School of Biological Sciences, Seoul National University, Seoul 08826, Korea.
These authors contributed equally to this work.
Mol Cells. 2023 Feb 28;46(2):106-119. doi: 10.14348/molcells.2023.0009. Epub 2023 Feb 24.
With the increased number of single-cell RNA sequencing (scRNA-seq) datasets in public repositories, integrative analysis of multiple scRNA-seq datasets has become commonplace. Batch effects among different datasets are inevitable because of differences in cell isolation and handling protocols, library preparation technology, and sequencing platforms. To remove these batch effects for effective integration of multiple scRNA-seq datasets, a number of methodologies have been developed based on diverse concepts and approaches. These methods have proven useful for examining whether cellular features, such as cell subpopulations and marker genes, identified from a certain dataset, are consistently present, or whether their condition-dependent variations, such as increases in cell subpopulations in particular disease-related conditions, are consistently observed in different datasets generated under similar or distinct conditions. In this review, we summarize the concepts and approaches of the integration methods and their pros and cons as has been reported in previous literature.

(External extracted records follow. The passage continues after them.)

L-valine biosynthesis in Geodermatophilus obscurus

Class: Amino-acid biosynthesis. Proteins placed by automatic annotation (unreviewed entries).

Sub-pathway: L-valine from pyruvate
Step 1 of 4: acetolactate synthase (EC 2.2.1.6). Genes: SAMN05660359_02991 (A0A1I5GPB3), SAMN05660359_02992 (A0A1I5GPG1)
  2 pyruvate + H(+) = (2S)-2-acetolactate + CO2 [RHEA:25249]
Step 2 of 4: ketol-acid reductoisomerase (NADP(+)) (EC 1.1.1.86); ketol-acid reductoisomerase [NAD(P)(+)] (EC 1.1.1.383). Genes: ilvC (SAMN05660359_02990, A0A1I5GPB2)
  (2R)-2,3-dihydroxy-3-methylbutanoate + NADP(+) = (2S)-2-acetolactate + NADPH + H(+) [RHEA:22068]
  (2R,3R)-2,3-dihydroxy-3-methylpentanoate + NADP(+) = (S)-2-ethyl-2-hydroxy-3-oxobutanoate + NADPH + H(+) [RHEA:13493]
Step 3 of 4: dihydroxy-acid dehydratase (EC 4.2.1.9). Genes: ilvD (SAMN05660359_02995, A0A1I5GPH0)
  (2R)-2,3-dihydroxy-3-methylbutanoate = 3-methyl-2-oxobutanoate + H2O [RHEA:24809]
  (2R,3R)-2,3-dihydroxy-3-methylpentanoate = (S)-3-methyl-2-oxopentanoate + H2O [RHEA:27694]
Step 4 of 4: branched-chain-amino-acid transaminase (EC 2.6.1.42). Genes: SAMN05660359_04537 (A0A1I5IDW8)
  L-valine + 2-oxoglutarate = 3-methyl-2-oxobutanoate + L-glutamate [RHEA:24813]
  L-leucine + 2-oxoglutarate = 4-methyl-2-oxopentanoate + L-glutamate [RHEA:18321]
  L-isoleucine + 2-oxoglutarate = (S)-3-methyl-2-oxopentanoate + L-glutamate [RHEA:24801]
L-valine biosynthesis in Desulfomarina profundi

Class: Amino-acid biosynthesis. Proteins placed by automatic annotation (unreviewed entries).

Sub-pathway: L-valine from pyruvate
Step 3 of 4: dihydroxy-acid dehydratase (EC 4.2.1.9). Genes: ilvD (DGMP_29010, A0A8D5JE88)
  (2R,3R)-2,3-dihydroxy-3-methylpentanoate = (S)-3-methyl-2-oxopentanoate + H2O [RHEA:27694]
  (2R)-2,3-dihydroxy-3-methylbutanoate = 3-methyl-2-oxobutanoate + H2O [RHEA:24809]
# Protein modification > phosphorylation > TKL protein kinase superfamily > protein kinase (DUF26)

Organism: Oryza sativa Japonica Group
Source: MapMan bin assignment (MapMan store resource 541)

Genes assigned to this bin (39):
- LOC4343476 (cysteine-rich receptor-like protein kinase 10)
- LOC4343484 (cysteine-rich receptor-like protein kinase 10)
- LOC4343505 (cysteine-rich receptor-like protein kinase 6)
- LOC4326185 (cysteine-rich receptor-like protein kinase 2)
- LOC4343491 (cysteine-rich receptor-like protein kinase 6)
- LOC4348064 (cysteine-rich receptor-like protein kinase 10)
- LOC_Os01g35160
- LOC4343483 (cysteine-rich receptor-like protein kinase 6)
- LOC4339183 (cysteine-rich receptor-like protein kinase 15)
- LOC4343499 (cysteine-rich receptor-like protein kinase 10)
- LOC4343493 (cysteine-rich receptor-like protein kinase 10)
- LOC4343986 (cysteine-rich receptor-like protein kinase 6)
- LOC4343469 (receptor-like serine/threonine-protein kinase SD1-6)
- LOC4343485 (cysteine-rich receptor-like protein kinase 6)
- LOC4343477 (cysteine-rich receptor-like protein kinase 6)
- LOC4343498 (cysteine-rich receptor-like protein kinase 10)
- LOC4343474 (cysteine-rich receptor-like protein kinase 10)
- LOC4343501 (cysteine-rich receptor-like protein kinase 10)
- LOC9266033 (cysteine-rich receptor-like protein kinase 10)
- LOC4352751 (L-type lectin-domain containing receptor kinase IX.1)
- LOC4343486 (cysteine-rich receptor-like protein kinase 6)
- LOC107275913 (cysteine-rich receptor-like protein kinase 10)
- LOC107276411 (cysteine-rich receptor-like protein kinase 6)
- LOC4350862 (cysteine-rich receptor-like protein kinase 6)
- LOC4343479 (cysteine-rich receptor-like protein kinase 6)
- LOC9267017 (cysteine-rich receptor-like protein kinase 10)
- LOC4343506 (cysteine-rich receptor-like protein kinase 6)
- LOC4343478 (cysteine-rich receptor-like protein kinase 6)
- LOC4337704 (cysteine-rich receptor-like protein kinase 2)
- LOC4343987 (cysteine-rich receptor-like protein kinase 6)
- LOC4343500 (cysteine-rich receptor-like protein kinase 6)
- LOC107277921 (cysteine-rich receptor-like protein kinase 19)
- LOC4350486 (cysteine-rich receptor-like protein kinase 42)
- LOC4352754 (L-type lectin-domain containing receptor kinase IX.1)
- LOC4348065 (cysteine-rich receptor-like protein kinase 4)
- LOC4343480 (cysteine-rich receptor-like protein kinase 6)
- LOC4343481 (cysteine-rich receptor-like protein kinase 6)
- LOC4343504 (cysteine-rich receptor-like protein kinase 10)
- LOC4343497 (cysteine-rich receptor-like protein kinase 6)

Identifier: 18.4.1.17
Parent terms: is a Protein modification > phosphorylation > TKL protein kinase superfamily
# Protein homeostasis > protein quality control > cytosolic  Hsp70 chaperone system > Hsp40 ATPase-stimulating co-chaperone activities > DnaJ type-II molecular co-chaperone activities > molecular co-chaperone *(DjB8/19)

Organism: Solanum tuberosum
Source: MapMan bin assignment (Mercator4 v7, UniTato)

Genes assigned to this bin (1):
- Soltu.DM.12G004570

Identifier: 19.1.5.2.2.3
Parent terms: is a Protein homeostasis > protein quality control > cytosolic  Hsp70 chaperone system > Hsp40 ATPase-stimulating co-chaperone activities > DnaJ type-II molecular co-chaperone activities
Pathway: Arginine and proline metabolism - Bifidobacterium animalis subsp. lactis Bl-04
KEGG pathway blc00330
Organism: Bifidobacterium animalis subsp. lactis Bl-04 (Prokaryotes > Bacteria > Actinomycetota > Bifidobacterium)
Class: Metabolism > Amino acid metabolism

## Proline biosynthesis, glutamate => proline (module M00015, complete in this genome)
Step 1: L-Glutamate => L-Glutamyl 5-phosphate. ATP + L-Glutamate <=> ADP + L-Glutamyl 5-phosphate (R00239, EC 2.7.2.11). Catalysed by glutamate 5-kinase: Balac_0305.
Step 2: L-Glutamyl 5-phosphate => L-Glutamate 5-semialdehyde. L-Glutamate 5-semialdehyde + Orthophosphate + NADP+ <=> L-Glutamyl 5-phosphate + NADPH + H+ (R03313, EC 1.2.1.41). Catalysed by glutamate-5-semialdehyde dehydrogenase: Balac_0739.
Step 3: L-Glutamate 5-semialdehyde <=> (S)-1-Pyrroline-5-carboxylate. L-Glutamate 5-semialdehyde <=> (S)-1-Pyrroline-5-carboxylate + H2O (R03314). Non-enzymatic.
Step 4: (S)-1-Pyrroline-5-carboxylate <=> L-Proline. L-Proline + NADP+ <=> (S)-1-Pyrroline-5-carboxylate + NADPH + H+ (R01251, EC 1.5.1.2). Catalysed by pyrroline-5-carboxylate reductase: Balac_1054.

## Further reactions
  (S)-1-Pyrroline-5-carboxylate <=> L-Proline. L-Proline + NAD+ <=> (S)-1-Pyrroline-5-carboxylate + NADH + H+ (R01248, EC 1.5.1.2). Catalysed by pyrroline-5-carboxylate reductase: Balac_1054.
  L-1-Pyrroline-3-hydroxy-5-carboxylate => Hydroxyproline. Hydroxyproline + NAD+ <=> L-1-Pyrroline-3-hydroxy-5-carboxylate + NADH + H+ (R03291, EC 1.5.1.2). Catalysed by pyrroline-5-carboxylate reductase: Balac_1054.
  L-1-Pyrroline-3-hydroxy-5-carboxylate => Hydroxyproline. Hydroxyproline + NADP+ <=> L-1-Pyrroline-3-hydroxy-5-carboxylate + NADPH + H+ (R03293, EC 1.5.1.2). Catalysed by pyrroline-5-carboxylate reductase: Balac_1054.
  L-erythro-4-Hydroxyglutamate => (4R)-4-Hydroxy-2-oxoglutarate. L-erythro-4-Hydroxyglutamate + 2-Oxoglutarate <=> (4R)-4-Hydroxy-2-oxoglutarate + L-Glutamate (R05052, EC 2.6.1.1). Catalysed by aspartate aminotransferase: Balac_0306; aspartate aminotransferase: Balac_0255.

## Modules complete in this genome
  Proline biosynthesis, glutamate => proline (M00015)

随着公共存储库中单细胞 RNA 测序 (scRNA-seq) 数据集数量的增加,对多个 scRNA-seq 数据集进行整合分析已变得很常见。由于细胞分离和处理方案、文库制备技术和测序平台的不同,不同数据集之间不可避免地存在批次效应。为了消除这些批次效应,以便有效地整合多个 scRNA-seq 数据集,已经基于不同的概念和方法开发了许多方法。这些方法已被证明可用于检查从特定数据集识别出的细胞特征(例如细胞亚群和标记基因)是否始终存在,或者它们的条件依赖性变化(例如在特定疾病相关条件下细胞亚群的增加)是否始终在类似或不同条件下生成的不同数据集中观察到。在这篇综述中,我们总结了整合方法的概念和方法及其优缺点,这些内容在之前的文献中已有报道。